A mapping of xattr names can be made using -o xattrmap=mapping where the ``mapping``
string consists of a series of rules.

The first matching rule terminates the mapping.
The set of rules must include a terminating rule to match any remaining attributes
at the end.

Each rule consists of a number of fields separated with a separator that is the
first non-white space character in the rule.  This separator must then be used
for the whole rule.
White space may be added before and after each rule.

Using ':' as the separator a rule is of the form:

``:type:scope:key:prepend:``

**scope** is:

- 'client' - match 'key' against a xattr name from the client for
             setxattr/getxattr/removexattr
- 'server' - match 'prepend' against a xattr name from the server
             for listxattr
- 'all' - can be used to make a single rule where both the server
          and client matches are triggered.

**type** is one of:

- 'prefix' - is designed to prepend and strip a prefix;  the modified
  attributes then being passed on to the client/server.

- 'ok' - Causes the rule set to be terminated when a match is found
  while allowing matching xattr's through unchanged.
  It is intended both as a way of explicitly terminating
  the list of rules, and to allow some xattr's to skip following rules.

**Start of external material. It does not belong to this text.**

[Chirkova 2018] Chirkova, Z.; Kabanova, M.; Filimonov, S.; Abramov, I.; Petzer, A.; Engelbrecht, I.; Petzer, J.; Yu Suponitsky, K.; Veselovsky, A. An investigation of the monoamine oxidase inhibition properties of pyrrolo[3,4-f]indole-5,7-dione and indole-5,6-dicarbonitrile derivatives (2018), Drug Dev. Res., 79, 81-93 .
[Herraiz 2018] Herraiz, T.; Flores, A.; Fernandez, L. Analysis of monoamine oxidase (MAO) enzymatic activity by high-performance liquid chromatography-diode array detection combined with an assay of oxidation with a peroxidase and its application to MAO inhibitors from foods and plants (2018), J. Chromatogr. B Analyt. Technol. Biomed. Life Sci., 1073, 136-144 .
[Ramsay 2018] Ramsay, R.; Albreht, A. Kinetics, mechanism, and inhibition of monoamine oxidase (2018), J. Neural Transm., 125, 1659-1683 .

- 'bad' - If a client tries to use a name matching 'key' it's
  denied using EPERM; when the server passes an attribute
  name matching 'prepend' it's hidden.  In many ways it's use is very like
  'ok' as either an explicit terminator or for special handling of certain
  patterns.

- 'unsupported' - If a client tries to use a name matching 'key' it's
  denied using ENOTSUP; when the server passes an attribute
  name matching 'prepend' it's hidden.  In many ways it's use is very like
  'ok' as either an explicit terminator or for special handling of certain
  patterns.

**key** is a string tested as a prefix on an attribute name originating
on the client.  It maybe empty in which case a 'client' rule
will always match on client names.

**prepend** is a string tested as a prefix on an attribute name originating
on the server, and used as a new prefix.  It may be empty
in which case a 'server' rule will always match on all names from
the server.

e.g.:

  ``:prefix:client:trusted.:user.virtiofs.:``

  will match 'trusted.' attributes in client calls and prefix them before
  passing them to the server.

  ``:prefix:server::user.virtiofs.:``

  will strip 'user.virtiofs.' from all server replies.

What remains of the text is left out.